Puddings

18 December 2013 - 02:10
By Andrea Burgener

The fruit around us at Christmas time is incredible. Why would you not use it at every single opportunity? Make one, two or all of these for after the main meal has settled.

Nectarines in campari and vermouth

It couldn't be simpler, or more delicious. Things hinge, of course, on sourcing the best nectarines summer has to offer.

Ingredients

For each person:

One "old-fashioned" or small tumbler glass

Ice to fill glass halfway

Two tots martini rosso

1 tot campari

1 to 2 nectarines, cut into wedges

Wedge of orange.

Method

Fill glass with the ingredients in the order written down. Serve immediately, with forks. Guests should squeeze the orange into the drink and proceed.

Plum and pomegranate eton(ish) mess

This is, quite simply, a big fat cheat that everybody will fall upon and not care how it came to be. By all means make the meringues yourself if you have the time, but good busk-coloured (rather than snow white) ones from a home industry, bakery or market will work fine.

Ingredients

Four large meringues, roughly broken

Six to eight excellent plums, roughly chopped

500ml organic or other cream from a good dairy

Zest of one orange

1 teaspoon of good quality rose syrup.

Method

I hardly need tell you what to do here as you could simply look at the picture. But, just in case: whip the cream until stiff peaks, then gently fold in the orange zest. Layer the meringue, plums and cream in a bowl or on a platter. Drizzle over the rose syrup, resisting the temptation to be lavish. Less is more with this stuff.
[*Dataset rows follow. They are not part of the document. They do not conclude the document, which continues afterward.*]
Path2Models BMID000000141772: D-Alanine metabolism
Organism: Escherichia coli O45:K1 (strain S88 / ExPEC)
2 reactions and 8 genes.
The model assigns no subsystems; reactions are grouped by the KEGG pathway of their KEGG reaction. Arrows are two-way because the pipeline did not curate directions.

1. D-alanine:D-alanine ligase (ADP-forming) (MNXR614_i), EC 6.3.2.4
   H(+) + D-alanyl-D-alanine + ADP + phosphate <=> 2 D-alanine zwitterion + ATP  (intracellular)
   Genes: ECS88_0095 or ECS88_0375 or MetaCyc_GJWP_98_MONOMER or MetaCyc_GJWP_370_MONOMER
   KEGG R01150

2. alanine racemase (MNXR626_i), EC 5.1.1.1
   D-alanine zwitterion <=> L-alanine zwitterion  (intracellular)
   Genes: ECS88_1253 or ECS88_4530 or MetaCyc_GJWP_1254_MONOMER or MetaCyc_GJWP_4503_MONOMER
   KEGG R00401

Genes: ECS88_0095, ECS88_0375, MetaCyc_GJWP_98_MONOMER, MetaCyc_GJWP_370_MONOMER, ECS88_1253, ECS88_4530, MetaCyc_GJWP_1254_MONOMER, MetaCyc_GJWP_4503_MONOMER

Bruleed granadilla curd with ice-cream or yoghurt

Lemon is the default curd, but there is something about the rounded floral quality of passion-fruit that makes a granadilla curd more fantastic. Granadillas are tart but not straightforwardly so: they contain sulphur compounds similar to those in Sauvignon Blanc wines which add musky complexity.

A curd is as simple to make as a custard (indeed it is a sort of custard, made with fruit juice in place of milk or cream), and yet curds are rarely made these days. You can make the curd way ahead as it will last (bottled) in the fridge for weeks. A little bowl of the stuff sprinkled with a layer of bitter-sweet bruleed sugar is intense so keep portions small. Serve the best vanilla ice-cream or good really thick yoghurt on the side.

Ingredients

For four generous helpings:

100g butter

150g castor sugar

2 whole eggs

2 yolks

Juice from 10 large granadillas, or 14 if small / seeds from only two of the granadillas.

Castor sugar for topping. Blowtorch (hardware shop)

Method

Place the granadilla pulp in a colander or sieve atop bowl and work about with a spoon to release the juice and pulp. Leave to drain. Reserve the necessary seeds.

Off the heat, beat together eggs, yolks and sugar in a small pot until sugar dissolves.

Add granadilla juice and butter. Place pot on lowest heat and stir mixture constantly -- and I mean constantly - until it thickens up well. This takes only five minutes or so. Decant into a bowl and leave to cool. On serving, spoon into small ramekins or bowls, then sprinkle each serving with a flat teaspoon of castor sugar. Burn the sugar with the flame as evenly as possible, until dark-golden and almost black in spots. Leave to cool for a few minutes before serving.